1) All of the fragment output can be done in the lighting pass - your g-buffer is an input to the lighting stage, you accumulate 'lit' pixels in the final framebuffer.
2) You can draw anything you like in the lighting pass, as long as it covers the pixels which need to be lit. You could draw a full screen-aligned quad for every light, which is pretty inefficient (you'll end up shading a lot of pixels which don't need to be shaded). Drawing the light volumes is the optimal solution: a sphere for point lights, a cone for spotlights is generally the way to go.
3) You'll need to write material properties to a target in the g-buffer. How you do this depends on what your lighting stage requires and the sort of material properties you need to support. A simple format might be something like R = specular level, G = specular power B = emissiveness A = AO factor.

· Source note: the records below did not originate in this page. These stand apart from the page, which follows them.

41. isopentadecanoyl-1-acylglycerol-3-phosphate O-acyltransferase (rxn10217_c0), EC 2.3.1.51
   fa3coa + 1-isopentadecanoyl-sn-glycerol 3-phosphate → H+ + CoA + 1,2-diisopentadecanoyl-sn-glycerol 3-phosphate  (cytosol)
   Genes: BJKHBEAE_03511 or BJKHBEAE_03580

42. isopentadecanoyl-phosphatidate cytidylyltransferase (rxn10223_c0), EC 2.7.7.41
   CTP + 1,2-diisopentadecanoyl-sn-glycerol 3-phosphate ⇌ PPi + H+ + CDP-1,2-diisopentadecanoylglycerol  (cytosol)
   Genes: BJKHBEAE_01666 or BJKHBEAE_04175

43. anteisopentadecanoyl-glycerol-3-phosphate O-acyltransferase (rxn10209_c0), EC 2.3.1.15
   Glycerol-3-phosphate + fa4coa → CoA + 1-anteisopentadecanoyl-sn-glycerol 3-phosphate  (cytosol)
   Genes: BJKHBEAE_01726 or BJKHBEAE_01867

44. anteisopentadecanoyl-1-acylglycerol-3-phosphate O-acyltransferase (rxn10218_c0), EC 2.3.1.51
   fa4coa + 1-anteisopentadecanoyl-sn-glycerol 3-phosphate → H+ + CoA + 1,2-dianteisopentadecanoyl-sn-glycerol 3-phosphate  (cytosol)
   Genes: BJKHBEAE_03511 or BJKHBEAE_03580

45. anteisopentadecanoyl-phosphatidate cytidylyltransferase (rxn10224_c0), EC 2.7.7.41
   CTP + 1,2-dianteisopentadecanoyl-sn-glycerol 3-phosphate ⇌ PPi + H+ + CDP-1,2-dianteisopentadecanoylglycerol  (cytosol)
   Genes: BJKHBEAE_01666 or BJKHBEAE_04175

46. isohexadecanoyl-glycerol-3-phosphate O-acyltransferase (rxn10210_c0), EC 2.3.1.15
   Glycerol-3-phosphate + fa6coa → CoA + 1-isohexadecanoyl-sn-glycerol 3-phosphate  (cytosol)
   Genes: BJKHBEAE_01726 or BJKHBEAE_01867

47. isohexadecanoyl-1-acylglycerol-3-phosphate O-acyltransferase (rxn10219_c0), EC 2.3.1.51
   fa6coa + 1-isohexadecanoyl-sn-glycerol 3-phosphate → H+ + CoA + 1,2-diisohexadecanoyl-sn-glycerol 3-phosphate  (cytosol)
   Genes: BJKHBEAE_03511 or BJKHBEAE_03580

48. isohexadecanoyl-phosphatidate cytidylyltransferase (rxn10225_c0), EC 2.7.7.41
   CTP + 1,2-diisohexadecanoyl-sn-glycerol 3-phosphate ⇌ PPi + H+ + CDP-1,2-diisohexadecanoylglycerol  (cytosol)
   Genes: BJKHBEAE_01666 or BJKHBEAE_04175

49. palmitoyl-1-acylglycerol-3-phosphate O-acyltransferase (rxn10211_c0), EC 2.3.1.51
   Palmitoyl-CoA + 1-hexadecanoyl-sn-glycerol 3-phosphate → CoA + 1,2-dihexadecanoyl-sn-glycerol 3-phosphate  (cytosol)
   Genes: BJKHBEAE_03511 or BJKHBEAE_03580

50. sn-Glycerol-3-phosphate:NADP+ 2-oxidoreductase (rxn00612_c0), EC 1.1.1.94
   H+ + NADPH + Glycerone-phosphate → NADP + Glycerol-3-phosphate  (cytosol)
   Genes: BJKHBEAE_02169

51. CDP-2-O-(3'-hydroxy)geranyl-3-O-geranyl-sn-glycerol synthase (rxn10457_c0), EC 2.7.7.41
   CTP + 2-O-(3’-hydroxy)geranyl-3-O-geranyl-sn-glycerol → PPi + CDP-2-O-(3’-hydroxy)geranyl-3-O-geranyl-sn-glycerol  (cytosol)
   Genes: BJKHBEAE_01666 or BJKHBEAE_04175

Genes: BJKHBEAE_02169, BJKHBEAE_01666, BJKHBEAE_04175, BJKHBEAE_03511, BJKHBEAE_03580, BJKHBEAE_01726, BJKHBEAE_01867
1797112.0 (lanl/friendlyNets): D-Glutamine and D-glutamate metabolism
Organism: Olsenella sp. kh2p3
3 reactions and 3 genes.
The model file names no subsystems; reactions are grouped by the subsystem or pathway that their identifiers have in BiGG, VMH, KEGG or MetaCyc.

1. UDP-N-acetylmuramate:L-alanine ligase (ADP-forming) (rxn02286_c0), EC 6.3.2.8
   UDP-MurNAc + ATP + L-Alanine => UDP-N-acetylmuramoyl-L-alanine + ADP + Phosphate + H+  (cytosol)
   Genes: MCR5393729.1

2. UDP-N-acetylmuramoyl-L-alanine:D-glutamate ligase(ADP-forming) (rxn02008_c0), EC 6.3.2.9
   D-Glutamate + ATP + UDP-N-acetylmuramoyl-L-alanine => ADP + Phosphate + H+ + UDP-N-acetylmuramoyl-L-alanyl-D-glutamate  (cytosol)
   Genes: MCR5393732.1

3. glutamate racemase (rxn00193_c0), EC 5.1.1.3
   L-Glutamate <=> D-Glutamate  (cytosol)
   Genes: MCR5393643.1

Here's a few links to some deferred rendering resources (you may have already seen some of them):

[url="http://developer.download.nvidia.com/assets/gamedev/docs/6800_Leagues_Deferred_Shading.pdf"]http://developer.dow...red_Shading.pdf[/url]
[url="http://www.talula.demon.co.uk/DeferredShading.pdf"]http://www.talula.de...rredShading.pdf[/url]
[url="http://bat710.univ-lyon1.fr/%7Ejciehl/Public/educ/GAMA/2007/Deferred_Shading_Tutorial_SBGAMES2005.pdf"]http://bat710.univ-lyon1.fr/~jciehl/Public/educ/GAMA/2007/Deferred_Shading_Tutorial_SBGAMES2005.pdf[/url]
[url="http://developer.amd.com/gpu_assets/S2008-Filion-McNaughton-StarCraftII.pdf"]http://developer.amd...StarCraftII.pdf[/url]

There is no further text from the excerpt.